When my writing process encountered the ordeal of grief, I stubbornly sought how to "write without words." 
  - say the unspeakable, create the work of disappearance, engender the form of absence, represent silence.

 Devastated by the scar on an old white fabric left by the repeated act of "darning," I decided to engage my writing process in this silent act of repair. I cut out a small square of old white cloth. I removed a thread: this was my way of darning. 
Since then, I have continued to unweave. 
In this process, which has taken on meaning over the course of the gesture, I have sometimes added threads, drawn squares repetitively and obsessively, sewn seeds, and experimented with color. 
Then it was necessary to reduce, to make minimal - how almost nothing is all. 
White on white 

  a process in search of destitution and silence. Bare of words, tending towards stripping - where to situate the permanent questioning of how to be related to, absence and death - a work that unweaves itself // embroiders itself, heals. 
engage the gesture in what existence imposes - dispossession  // consider the thread as permanent impermanence, as we connect and separate ourselves from beings and the world. The interruption in repetition / the barely perceptible. 

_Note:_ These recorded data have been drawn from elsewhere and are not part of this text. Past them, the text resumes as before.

Lipid metabolism > lipid degradation > fatty acid degradation > glyoxylate cycle
Cenchrus purpureus, MapMan bin assignment (PLAZA 5.0)

Identifier: 5.7.3.6
Parent terms: is a Lipid metabolism > lipid degradation > fatty acid degradation
Child terms with annotated genes: Lipid metabolism > lipid degradation > fatty acid degradation > glyoxylate cycle > citrate synthase (2); Lipid metabolism > lipid degradation > fatty acid degradation > glyoxylate cycle > aconitase (10); Lipid metabolism > lipid degradation > fatty acid degradation > glyoxylate cycle > isocitrate lyase (4); Lipid metabolism > lipid degradation > fatty acid degradation > glyoxylate cycle > malate synthase (3); Lipid metabolism > lipid degradation > fatty acid degradation > glyoxylate cycle > peroxisomal NAD-dependent malate dehydrogenase (7); Lipid metabolism > lipid degradation > fatty acid degradation > glyoxylate cycle > acetate-malate shunt (3)

Lipid metabolism > lipid degradation > fatty acid degradation > glyoxylate cycle > citrate synthase (2):
GWHGAORA015983, GWHGAORA058971

Lipid metabolism > lipid degradation > fatty acid degradation > glyoxylate cycle > aconitase (10):
- GWHGAORA011204
- GWHGAORA012822
- GWHGAORA006954
- GWHGAORA054224
- GWHGAORA054332
- GWHGAORA048942
- GWHGAORA063061
- GWHGAORA026152
- GWHGAORA036055
- GWHGAORA006864

Lipid metabolism > lipid degradation > fatty acid degradation > glyoxylate cycle > isocitrate lyase (4):
- GWHGAORA006803
- GWHGAORA006868
- GWHGAORA048836
- GWHGAORA048876

Lipid metabolism > lipid degradation > fatty acid degradation > glyoxylate cycle > malate synthase (3):
GWHGAORA022485, GWHGAORA062120, GWHGAORA022505

Lipid metabolism > lipid degradation > fatty acid degradation > glyoxylate cycle > peroxisomal NAD-dependent malate dehydrogenase (7):
GWHGAORA019803, GWHGAORA050757, GWHGAORA050772, GWHGAORA064451, GWHGAORA014738, GWHGAORA034480, GWHGAORA034398

Lipid metabolism > lipid degradation > fatty acid degradation > glyoxylate cycle > acetate-malate shunt (3):
- GWHGAORA027281
- GWHGAORA027282
- GWHGAORA055703
A KEGG organism pathway
Organism: Rhizobium indigoferae (Prokaryotes > Bacteria > Alphaproteobacteria > Rhizobium)
Only part of this genome's gene assignments is listed here.

Reactions:
  Urea => CO2. Urea + H2O <=> CO2 + 2 Ammonia (R00131, EC 3.5.1.5). Catalysed by urease subunit alpha: ureC (U5G49_003403); urease subunit beta: U5G49_003406; urease subunit gamma: U5G49_003408.
  Urea-1-carboxylate => CO2. Urea-1-carboxylate + H2O <=> 2 CO2 + 2 Ammonia (R00005, EC 3.5.1.54). Catalysed by allophanate hydrolase: U5G49_002009.
  Urea => HCO3-. Urea + 2 H2O <=> HCO3- + 2 Ammonia (R13420, EC 3.5.1.5). Catalysed by urease subunit alpha: ureC; urease subunit beta: U5G49_003406; urease subunit gamma: U5G49_003408.
  Cyanuric acid => 1-Carboxybiuret. Cyanuric acid + H2O <=> 1-Carboxybiuret (R12332, EC 3.5.2.15). Catalysed by cyanuric acid amidohydrolase: atzD (U5G49_006573).
  Carboxyguanidine + H2O <=> Urea-1-carboxylate + Ammonia (R13628, EC 3.5.1.140). Catalysed by carboxyguanidine deiminase: U5G49_006882.

This pathway is Atrazine degradation - Rhizobium indigoferae.
KEGG pathway rif00791
Class: Metabolism > Xenobiotics biodegradation and metabolism
One subsystem of AGORA2 Dyadobacter fermentans DSM 18053, a genome-scale metabolic model of Dyadobacter fermentans DSM 18053, version 2.01: 27 reactions and 40 genes.

- D-Arabinose <=> D-ribulose in the cytosol. arabinose isomerase (EC 5.3.1.3), no gene assigned.
- ATP + D-ribulose => ADP + H+ + D-ribulose 5-phosphate(2-) in the cytosol. D-Ribulokinase (EC 2.7.1.47), encoded by g.1690.peg.1681 or g.1690.peg.4002.
- D-ribulose 5-phosphate(2-) <=> D-xylulose 5-phosphate(2-) in the cytosol. Ribulose 5-Phosphate 3-Epimerase (EC 5.1.3.1), encoded by g.1690.peg.4590 or (g.1690.peg.3445 or g.1690.peg.2370). KEGG R01529; MetaNetX MNXR104083.
- alpha-D-Ribose 5-phosphate + D-xylulose 5-phosphate(2-) <=> Glyceraldehyde 3-phosphate + Sedoheptulose 7-phosphate in the cytosol. Transketolase (EC 2.2.1.1), encoded by 471854.5.2190_43.peg or 471854.5.2191_44.peg or 471854.5.3025_43.peg or 471854.5.3026_44.peg or 471854.5.5242_43.peg or 471854.5.5244_44.peg. MetaNetX MNXR104868.
- 2-deoxy-D-ribose 5-phosphate(2-) <=> Acetaldehyde + Glyceraldehyde 3-phosphate in the cytosol. 2-Deoxy-D-ribose-5-phosphate acetaldehyde-lyase (EC 4.1.2.4), encoded by g.1690.peg.3053. MetaNetX MNXR50871.
- 2-Dehydro-3-deoxy-D-gluconate 6-phosphate <=> Glyceraldehyde 3-phosphate + Pyruvate in the cytosol. 2-dehydro-3-deoxy-D-gluconate-6-phosphate (EC 4.1.2.14), encoded by 471854.5.1043_1.peg. MetaNetX MNXR55318.
- Glyceraldehyde 3-phosphate + Sedoheptulose 7-phosphate <=> D-Erythrose 4-phosphate + D-Fructose 6-phosphate in the cytosol. Transaldolase (EC 2.2.1.2), encoded by 471854.5.5183_41.peg. KEGG R01827; MetaNetX MNXR104715.
- Sedoheptulose 1,7-bisphosphate <=> Dihydroxyacetone phosphate + D-Erythrose 4-phosphate in the cytosol. Sedoheptulose 1,7-bisphosphate D-glyceraldehyde-3-phosphate-lyase (EC 4.1.2.13), encoded by g.1690.peg.1299 or g.1690.peg.5233. MetaNetX MNXR2186.
- D-Erythrose 4-phosphate + D-xylulose 5-phosphate(2-) <=> D-Fructose 6-phosphate + Glyceraldehyde 3-phosphate in the cytosol. Transketolase (EC 2.2.1.1), encoded by 471854.5.2190_43.peg or 471854.5.2191_44.peg or 471854.5.3025_43.peg or 471854.5.3026_44.peg or 471854.5.5242_43.peg or 471854.5.5244_44.peg. KEGG R01830; MetaNetX MNXR104869.
- ATP + Sedoheptulose 7-phosphate => ADP + H+ + Sedoheptulose 1,7-bisphosphate in the cytosol. ATPSedoheptulose 7-phosphate 1-phosphotransferase (EC 2.7.1.11), encoded by g.1690.peg.2508 or g.1690.peg.4043. MetaNetX MNXR4174.
- alpha-D-Ribose 5-phosphate <=> D-ribulose 5-phosphate(2-) in the cytosol. Ribose-5-Phosphate Isomerase (EC 5.3.1.6), no gene assigned. MetaNetX MNXR104084.
- ATP + 2-deoxy-D-ribose => 2-deoxy-D-ribose 5-phosphate(2-) + ADP + H+ in the cytosol. Deoxyribokinase (EC 2.7.1.15), encoded by g.1690.peg.1846 or g.1690.peg.3383 or g.1690.peg.1103. Rhea 30874; KEGG R02750; MetaNetX MNXR97781.
- D-Glucose 6-phosphate + NADP+ => 6-phospho-D-glucono-1,5-lactone + H+ + NADPH in the cytosol. glucose 6-phosphate dehydrogenase, encoded by 471854.4.peg.3133.
- 6-phospho-D-glucono-1,5-lactone + H2O => 6-Phospho-D-gluconate + H+ in the cytosol. 6-Phosphogluconolactonase (EC 3.1.1.31), encoded by 471854.5.5322_31.peg. Rhea 12559; KEGG R02035; MetaNetX MNXR102539.
- 6-Phospho-D-gluconate => 2-Dehydro-3-deoxy-D-gluconate 6-phosphate + H2O in the cytosol. 6-phosphogluconate dehydratase (EC 4.2.1.12), encoded by 471854.5.3793_2.peg. MetaNetX MNXR1874.
- 6-Phospho-D-gluconate + NADP+ => CO2 + NADPH + D-ribulose 5-phosphate(2-) in the cytosol. Phosphogluconate Dehydrogenase (EC 1.1.1.351, 1.1.1.44), encoded by 471854.5.5320_18.peg. Rhea 10119; KEGG R01528; MetaNetX MNXR100389.
- D-glucose [periplasm] + H2O [periplasm] + Ubiquinone-8 [cytosol] => D-gluconate [periplasm] + H+ [periplasm] + Ubiquinol-8 [cytosol]. Glucose dehydrogenase (ubiquinone-8 as acceptor), periplasmatic, no gene assigned.
- beta D-glucose + Menaquinone 8 => Gluconolactone + Menaquinol 8 in the cytosol. beta-D-Glucose:quinone 1-oxoreductase (menaquinone), irreversible, encoded by 471854.4.peg.1081 or 471854.4.peg.1448 or 471854.4.peg.2191 or 471854.4.peg.3354 or 471854.4.peg.834.
- Gluconolactone + H2O <=> D-gluconate + H+ in the cytosol. D-Glucono-1,5-lactone lactonohydrolase (EC 3.1.1.17), encoded by 471854.4.peg.3066 or 471854.4.peg.4079 or 471854.4.peg.5637. MetaNetX MNXR5689.
- D-gluconate => 2-Dehydro-3-deoxy-D-gluconate + H2O in the cytosol. Gluconate dehydratase (EC 4.2.1.39), encoded by 471854.4.peg.1356 or 471854.4.peg.1451. MetaNetX MNXR7637.
- ATP + D-gluconate => 6-Phospho-D-gluconate + ADP + H+ in the cytosol. gluconokinase (EC 2.7.1.12), encoded by g.1690.peg.4770 or g.1690.peg.4770. Rhea 19436; KEGG R01737; MetaNetX MNXR100390.
- beta D-glucose + Ubiquinone-8 => Gluconolactone + Ubiquinol-8 in the cytosol. beta-D-Glucose:quinone 1-oxoreductase (ubiquinone), irreversible, encoded by 471854.4.peg.1081 or 471854.4.peg.1448 or 471854.4.peg.2191 or 471854.4.peg.3354 or 471854.4.peg.834.
- alpha-D-Ribose 1-phosphate <=> alpha-D-Ribose 5-phosphate in the cytosol. Phosphopentomutase (EC 5.4.2.-, 5.4.2.2, 5.4.2.7), encoded by g.1690.peg.2098 or g.1690.peg.2322. MetaNetX MNXR103115.
- ATP + alpha-D-Ribose 5-phosphate <=> AMP + H+ + 5-Phospho-alpha-D-ribose 1-diphosphate in the cytosol. Phosphoribosylpyrophosphate Synthetase (EC 2.7.6.1), encoded by g.1690.peg.3977. MetaNetX MNXR103215.
- ATP + D-ribose => ADP + H+ + alpha-D-Ribose 5-phosphate in the cytosol. Ribokinase (EC 2.7.1.15), encoded by g.1690.peg.3383 or g.1690.peg.1846 or g.1690.peg.1103. MetaNetX MNXR103431.
- ATP + L-Ribulose => ADP + H+ + L-Ribulose 5-phosphate in the cytosol. L-ribulokinase (L-ribulose) (EC 2.7.1.16), encoded by g.1690.peg.1681. MetaNetX MNXR5448.
- ATP + D-xylulose => ADP + H+ + D-xylulose 5-phosphate(2-) in the cytosol. Xylulokinase (EC 2.7.1.17), encoded by g.1690.peg.3915. KEGG R01639; MetaNetX MNXR105255.

Genes: g.1690.peg.1846, g.1690.peg.3383, g.1690.peg.1103, g.1690.peg.3053, 471854.5.1043_1.peg, 471854.5.3793_2.peg, g.1690.peg.1299, g.1690.peg.5233, 471854.4.peg.3066, 471854.4.peg.4079, 471854.4.peg.5637, 471854.4.peg.3133, 471854.4.peg.1356, 471854.4.peg.1451, 471854.5.5320_18.peg, g.1690.peg.4770, 471854.4.peg.1081, 471854.4.peg.1448, 471854.4.peg.2191, 471854.4.peg.3354, 471854.4.peg.834, g.1690.peg.2508, g.1690.peg.4043, 471854.5.5322_31.peg, g.1690.peg.2098, g.1690.peg.2322, g.1690.peg.3977, g.1690.peg.1681, g.1690.peg.4002, g.1690.peg.4590, g.1690.peg.3445, g.1690.peg.2370, 471854.5.5183_41.peg, 471854.5.2190_43.peg, 471854.5.2191_44.peg, 471854.5.3025_43.peg, 471854.5.3026_44.peg, 471854.5.5242_43.peg, 471854.5.5244_44.peg, g.1690.peg.3915

Subsystem: Pentose phosphate pathway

The minimal, slow gesture, which removes thread after thread, makes absence an act, Creates a bodily reflection on disappearance/discontinuity and invites a new space of coexistence: tangent, absent, autonomous, intersecting lines, steles. 
Each fabric exhibits its fragility and demands attentive presence and observation. It is, in a way, a tribute to the departed and to life. Where our solitude engages us in the world.